There's almost always sympathy for the monster in those old Universal type horror films. The early classic Nosferatu (1922) & Werner Herzog's 1990 close remake thereof is about a monster defeated by love. The original Mummy (1932) pursued a lost love across time. Willis O'Brien's King Kong (1933) was the biggest softy who ever stomped on pedestrians. The fate of Lon Chaney Jr as the Wolf Man (1941) tugs at the heartstrings much more than at our bloodlust. In The Creature Walks Among Us (1956) the Creature from the Black Lagoon gets his gills burned off & can no longer survive in the water; that scene where he's standing among sheep longing to return to the sea is just so sad.

That attitude of sympathy for monsters was carried into the 1960s with television's original The Outer Limits that only rarely had a truly monstrous monster; several of those strange beings had more humanity than the humans. And the sympathy-for-monsters also had a decadent survival in Japanese rubber-suit movies, with figures like Mothra or Godzilla becoming essentially monster-sized superheros.

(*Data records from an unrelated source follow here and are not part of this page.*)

A KEGG organism pathway
Organism: Leuconostoc sp. C2 (Prokaryotes > Bacteria > Bacilli > Leuconostoc)

## Genes
  lacZ (LGMK_01950): beta-D-galactosidase [K01190; EC 3.2.1.23]

The pathway described above: Other glycan degradation - Leuconostoc sp. C2
KEGG pathway lec00511
Class: Metabolism > Glycan biosynthesis and metabolism
70. Adenosine:phosphate alpha-D-ribosyltransferase, EC 2.4.2.1, 2.4.2.28
   adenosine + phosphate ⇌ adenine + alpha-D-ribose 1-phosphate(2-)  (intracellular)
   Genes: PAU_00516 or PAU_00466 or PAU_01770 or MetaCyc_GJQ0_532_MONOMER
   KEGG R01561

71. D-Ribose 1,5-phosphomutase, EC 5.4.2.2, 5.4.2.7
   alpha-D-ribose 1-phosphate(2-) ⇌ D-ribose 5-phosphate  (intracellular)
   Genes: PAU_00515 or PAU_02994 or MetaCyc_GJQ0_531_MONOMER
   KEGG R01057

72. ATP:D-ribose-5-phosphate diphosphotransferase, EC 2.7.6.1
   H(+) + AMP + 5-phosphoribosyl diphosphate ⇌ ATP + D-ribose 5-phosphate  (intracellular)
   Genes: PAU_02529 or MetaCyc_GJQ0_2604_MONOMER
   KEGG R01049

73. ADP-ribose ribophosphohydrolase, EC 3.6.1.-, 3.6.1.13, 3.6.1.21, 3.6.1.53
   H2O + ADP-D-ribose ⇌ 2 H(+) + AMP + D-ribose 5-phosphate  (intracellular)
   Genes: PAU_03530 or PAU_00078 or MetaCyc_GJQ0_83_MONOMER or MetaCyc_GJQ0_3648_MONOMER
   KEGG R01054

74. GTP diphosphohydrolase (diphosphate-forming), EC 3.5.4.25, 3.6.1.19, 3.6.1.55, 3.6.1.8, 3.6.1.9
   H2O + GTP ⇌ H(+) + diphosphate(3-) + GMP(3-)  (intracellular)
   Genes: PAU_00832 or PAU_03283
   KEGG R00426

75. ATP:sulfate adenylyltransferase, EC 2.7.7.4
   H(+) + ATP + sulfate ⇌ diphosphate(3-) + adenosine 5'-phosphosulfate  (intracellular)
   Genes: PAU_00682 or PAU_00683 or MetaCyc_GJQ0_713_MONOMER or MetaCyc_GJQ0_714_MONOMER
   KEGG R00529

76. ATP:adenylylsulfate 3'-phosphotransferase, EC 2.7.1.25
   H(+) + 3'-phosphoadenosine-5'-phosphosulfate + ADP ⇌ adenosine 5'-phosphosulfate + ATP  (intracellular)
   Genes: PAU_00684 or PAU_04060 or MetaCyc_GJQ0_715_MONOMER
   KEGG R00509

77. XTP pyrophosphohydrolase, EC 3.6.1.-, 3.6.1.19
   H(+) + diphosphate(3-) + 5'-xanthylate(2-) ⇌ XTP(3-) + H2O  (intracellular)
   Genes: PAU_03283
   KEGG R02720

78. ATP diphosphohydrolase (diphosphate-forming), EC 3.6.1.8, 6.5.1.1, 6.5.1.3
   H2O + ATP ⇌ H(+) + diphosphate(3-) + AMP  (intracellular)
   Genes: PAU_00832
   KEGG R00087

79. 2'-Deoxyinosine-5'-triphosphate pyrophosphohydrolase, EC 3.6.1.-, 3.6.1.19
   dITP + H2O ⇌ H(+) + diphosphate(3-) + dIMP  (intracellular)
   Genes: PAU_03283
   KEGG R03531

80. GTP diphosphate-lyase (cyclizing; 3',5'-cyclic-GMP-forming), EC 4.6.1.1, 4.6.1.2
   diphosphate(3-) + 3',5'-cyclic GMP(1-) ⇌ GTP  (intracellular)
   Genes: PAU_04124
   KEGG R00434

81. 1-(5'-Phosphoribosyl)-5-amino-4-imidazolecarboxamide:pyrophosphate phosphoribosyltransferase, EC 2.4.2.7
   5-phosphoribosyl diphosphate + 5-amino-4-imidazolecarboxyamide ⇌ diphosphate(3-) + 5-amino-1-(5-phospho-D-ribosyl)imidazole-4-carboxamide(2-)  (intracellular)
   Genes: PAU_03389
   KEGG R04378

82. 1-(5'-Phosphoribosyl)-5-amino-4-(N-succinocarboxamide)-imidazole AMP-lyase, EC 4.3.2.2
   (2S)-2-[5-amino-1-(5-O-phosphonato-beta-D-ribosyl)imidazole-4-carboxamido]succinate ⇌ 5-amino-1-(5-phospho-D-ribosyl)imidazole-4-carboxamide(2-) + fumarate(2-)  (intracellular)
   Genes: PAU_01735 or MetaCyc_GJQ0_1802_MONOMER
   KEGG R04559

83. ATP:GDP phosphotransferase, EC 2.7.4.6, 2.7.4.8
   H(+) + GTP + ADP ⇌ ATP + GDP(2-)  (intracellular)
   Genes: PAU_01382 or PAU_01920 or PAU_02458
   KEGG R00330

84. GTP phosphohydrolase, EC 3.6.1.15, 3.6.1.3, 3.6.1.5, 3.6.5.-, 3.6.5.1, 3.6.5.2, 3.6.5.3, 3.6.5.4, 3.6.5.5, 3.6.5.6, 3.6.5.n1
   H(+) + H2O + GTP ⇌ H(+) + GDP(2-) + phosphate  (intracellular)
   Genes: MetaCyc_GJQ0_4367_MONOMER or MetaCyc_GJQ0_4540_MONOMER or MetaCyc_GJQ0_4172_MONOMER or MetaCyc_GJQ0_4211_MONOMER
   KEGG R00335

85. 1-(5-Phosphoribosyl)-5-amino-4-carboxyimidazole:L-aspartate ligase (ADP-forming), EC 6.3.2.6
   H(+) + (2S)-2-[5-amino-1-(5-O-phosphonato-beta-D-ribosyl)imidazole-4-carboxamido]succinate + ADP + phosphate ⇌ ATP + L-aspartate(1-) + 5-amino-1-(5-phosphonato-D-ribosyl)imidazole-4-carboxylate  (intracellular)
   Genes: PAU_01798 or MetaCyc_GJQ0_1866_MONOMER
   KEGG R04591

86. 5-carboxyamino-1-(5-phospho-D-ribosyl)imidazole carboxymutase, EC 5.4.99.18
   5-amino-1-(5-phosphonato-D-ribosyl)imidazole-4-carboxylate ⇌ 5-carboxylatoamino-1-(5-O-phosphonato-D-ribosyl)imidazole(3-)  (intracellular)
   Genes: PAU_00997 or MetaCyc_GJQ0_1039_MONOMER
   KEGG R07405

87. ATP:ADP phosphatransferase, EC 2.4.2.12, 2.7.4.6, 3.6.4.10
   ATP + ADP ⇌ ATP + ADP  (intracellular)
   Genes: PAU_01382 or PAU_01920 or PAU_02458
   KEGG R00124

88. ATP:AMP phosphotransferase, EC 2.7.4.3
   AMP + ATP ⇌ 2 ADP  (intracellular)
   Genes: PAU_03383 or MetaCyc_GJQ0_3500_MONOMER
   KEGG R00127

89. ATP:IDP phosphotransferase, EC 2.7.4.6
   H(+) + ATP + IDP ⇌ ITP(3-) + ADP  (intracellular)
   Genes: PAU_01382
   KEGG R00722

90. guanosine 3'-diphosphate 5'-triphosphate 5'-phosphohydrolase, EC 3.6.1.11, 3.6.1.40
   2 H(+) + guanosine 3',5'-bis(diphosphate) + phosphate ⇌ H(+) + guanosine 3'-diphosphate 5'-triphosphate + H2O  (intracellular)
   Genes: PAU_01776 or PAU_04146 or MetaCyc_GJQ0_4285_MONOMER
   KEGG R03409

91. ATP:GTP 3'-diphosphotransferase, EC 2.7.6.5
   H(+) + AMP + guanosine 3'-diphosphate 5'-triphosphate ⇌ ATP + GTP  (intracellular)
   Genes: PAU_00831 or MetaCyc_GJQ0_216_MONOMER or MetaCyc_GJQ0_867_MONOMER
   KEGG R00429

92. P1,P4-bis(5'-adenosyl)-tetraphosphate nucleotidebisphosphohydrolase, EC 3.6.1.41
   2 H(+) + 2 ADP ⇌ P(1),P(4)-bis(5'-adenosyl) tetraphosphate(4-) + H2O  (intracellular)
   Genes: PAU_00565 or MetaCyc_GJQ0_582_MONOMER
   KEGG R00125

93. 2',3'-Cyclic GMP 3'-nucleotidohydrolase, EC 3.1.4.16
   H2O + 2',3'-cyclic GMP ⇌ H(+) + 3'-GMP  (intracellular)
   Genes: PAU_03507
   KEGG R05135

94. 2',3'-Cyclic AMP 3'-nucleotidohydrolase, EC 3.1.4.16
   H2O + 2',3'-cyclic AMP ⇌ H(+) + 3'-AMP  (intracellular)
   Genes: PAU_03507
   KEGG R03537

95. ATP phosphohydrolase, EC 3.6.3.6
   H2O + ATP ⇌ H(+) + ADP + phosphate  (intracellular)
   Genes: PAU_00832 or MetaCyc_GJQ0_3878_MONOMER or MetaCyc_GJQ0_50_MONOMER or MetaCyc_GJQ0_2972_MONOMER or MetaCyc_GJQ0_2822_MONOMER
   KEGG R00086

96. ATP:dIDP phosphotransferase, EC 2.7.4.6
   dIDP + ATP ⇌ dITP + ADP  (intracellular)
   Genes: PAU_01382
   KEGG R03530

97. ATP:adenosine 5'-phosphotransferase, EC 2.7.1.20, 2.7.1.74
   H(+) + AMP + ADP ⇌ adenosine + ATP  (intracellular)
   Genes: PAU_00689 or PAU_00979 or PAU_01516 or PAU_03505
   KEGG R00185

98. Adenosine 5'-monophosphate phosphohydrolase, EC 3.1.3.1, 3.1.3.2, 3.1.3.31, 3.1.3.5, 3.1.3.6, 3.6.1.11, 3.6.1.5, 3.6.1.9
   adenosine + phosphate ⇌ AMP + H2O  (intracellular)
   Genes: PAU_00689 or PAU_00979 or PAU_01516 or PAU_03505 or MetaCyc_GJQ0_2469_MONOMER
   KEGG R00183

Genes: PAU_01920, PAU_02458, PAU_01382, PAU_01902, PAU_04011, MetaCyc_GJQ0_1989_MONOMER, MetaCyc_GJQ0_2532_MONOMER, PAU_02529, MetaCyc_GJQ0_2604_MONOMER, PAU_00515, PAU_02994, MetaCyc_GJQ0_531_MONOMER, PAU_01555, PAU_01556, PAU_03174, PAU_03175, PAU_01457, MetaCyc_GJQ0_1520_MONOMER, PAU_00405, MetaCyc_GJQ0_416_MONOMER, PAU_01779, PAU_04329, PAU_00406, MetaCyc_GJQ0_1847_MONOMER, MetaCyc_GJQ0_4485_MONOMER, PAU_01780, MetaCyc_GJQ0_1848_MONOMER, MetaCyc_GJQ0_417_MONOMER, PAU_01735, MetaCyc_GJQ0_1802_MONOMER, PAU_01798, MetaCyc_GJQ0_1866_MONOMER, PAU_04025, PAU_04124, MetaCyc_GJQ0_4259_MONOMER, PAU_00210, PAU_00350, PAU_00351, PAU_04191, PAU_04002, PAU_00002, PAU_00299, PAU_00488, PAU_00659, PAU_00861, PAU_01710, PAU_01845, PAU_03158, PAU_03388, PAU_03986, MetaCyc_GJQ0_1432_MONOMER, PAU_03383, MetaCyc_GJQ0_3500_MONOMER, PAU_00736, PAU_04076, MetaCyc_GJQ0_772_MONOMER, MetaCyc_GJQ0_4208_MONOMER, PAU_00689, PAU_00979, PAU_01516, PAU_03505, MetaCyc_GJQ0_2469_MONOMER, PAU_03389, MetaCyc_GJQ0_3506_MONOMER, PAU_01771, PAU_02155, MetaCyc_GJQ0_2228_MONOMER, PAU_00516, MetaCyc_GJQ0_532_MONOMER, PAU_03380, MetaCyc_GJQ0_3497_MONOMER, MetaCyc_GJQ0_1839_MONOMER, MetaCyc_GJQ0_1840_MONOMER, PAU_00466, PAU_01770, PAU_01826, MetaCyc_GJQ0_1894_MONOMER, PAU_01827, MetaCyc_GJQ0_1895_MONOMER, PAU_00798, MetaCyc_GJQ0_3336_MONOMER, MetaCyc_GJQ0_834_MONOMER, PAU_03220, PAU_00211, MetaCyc_GJQ0_218_MONOMER, PAU_02379, PAU_02380, PAU_02381, MetaCyc_GJQ0_2453_MONOMER, MetaCyc_GJQ0_2454_MONOMER, MetaCyc_GJQ0_2455_MONOMER, PAU_00209, MetaCyc_GJQ0_216_MONOMER, PAU_01776, PAU_04146, MetaCyc_GJQ0_4285_MONOMER, PAU_00831, MetaCyc_GJQ0_867_MONOMER, PAU_00565, MetaCyc_GJQ0_582_MONOMER, PAU_00682, PAU_00683, MetaCyc_GJQ0_713_MONOMER, MetaCyc_GJQ0_714_MONOMER, PAU_00684, PAU_04060, MetaCyc_GJQ0_715_MONOMER, PAU_01324, MetaCyc_GJQ0_1373_MONOMER, PAU_00832, PAU_03283, PAU_03507, PAU_00828, MetaCyc_GJQ0_864_MONOMER, MetaCyc_GJQ0_3878_MONOMER, MetaCyc_GJQ0_50_MONOMER, MetaCyc_GJQ0_2972_MONOMER, MetaCyc_GJQ0_2822_MONOMER, PAU_03530, PAU_00078, MetaCyc_GJQ0_83_MONOMER, MetaCyc_GJQ0_3648_MONOMER, PAU_00996, MetaCyc_GJQ0_1038_MONOMER, PAU_00997, MetaCyc_GJQ0_1039_MONOMER, MetaCyc_GJQ0_1276_MONOMER, MetaCyc_GJQ0_3647_MONOMER, MetaCyc_GJQ0_4367_MONOMER, MetaCyc_GJQ0_4540_MONOMER, MetaCyc_GJQ0_4172_MONOMER, MetaCyc_GJQ0_4211_MONOMER

Subsystem: Purine metabolism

They WatchIt's mainly modern horror that has made horror a tacky joke or an extavaganza of exploding heads for exploding heads sake. But the occasional exceptions can be even as great as Donnie Darko a creepy little modern classic with a heartwrenching conclusion. Dark Angel: The Ascent also has good-heartedness in it despite that the angel pulls out a rapist's spine & tries to give it to a rape victim as a trophy. The Ginger Snaps trilogy is bloody & extreme without losing its sense of sadness & humanity.

A lot of humanity is found in the area of ghost stories, from Portrait of Jenny (1948) to Ghost (1990), but such as these are supernatural love stories, not horror. Others which do have elements of horror are not blood-soaked horror, so of course films about ghosts would be more prone to humane expressions.

A spooky ghost story They Watch (1994) was based too loosely on Rudyard Kipling's wonderful novelette "They." The film's in great part about how sad it is to have one's child die. The first half hour is way too boring, showing a dysfunctional family (none of it from Kipling) & completely unrelated to the rest of the film which is pretty good.

The creepy owl-girl made They Watch excellent "quiet horror," & the presence of Venessa Redgrave as the woman who oversees the house of ghostly children, raises the calibre of the movie above the norm.

But even with a demonic presence that troubles the childrens' ghosts, it remains a bloodless film about the living grieving for the dead. It wants you to dampen your hanky more than your shorts. It is not apt to be sat through by the hardcore buckets-of-blood fans. But to see something of that same humanity in something that's bloody & gross just struck me as interesting & quite naturally rare, all thoujghts triggered by a viewing of April Fool's Day.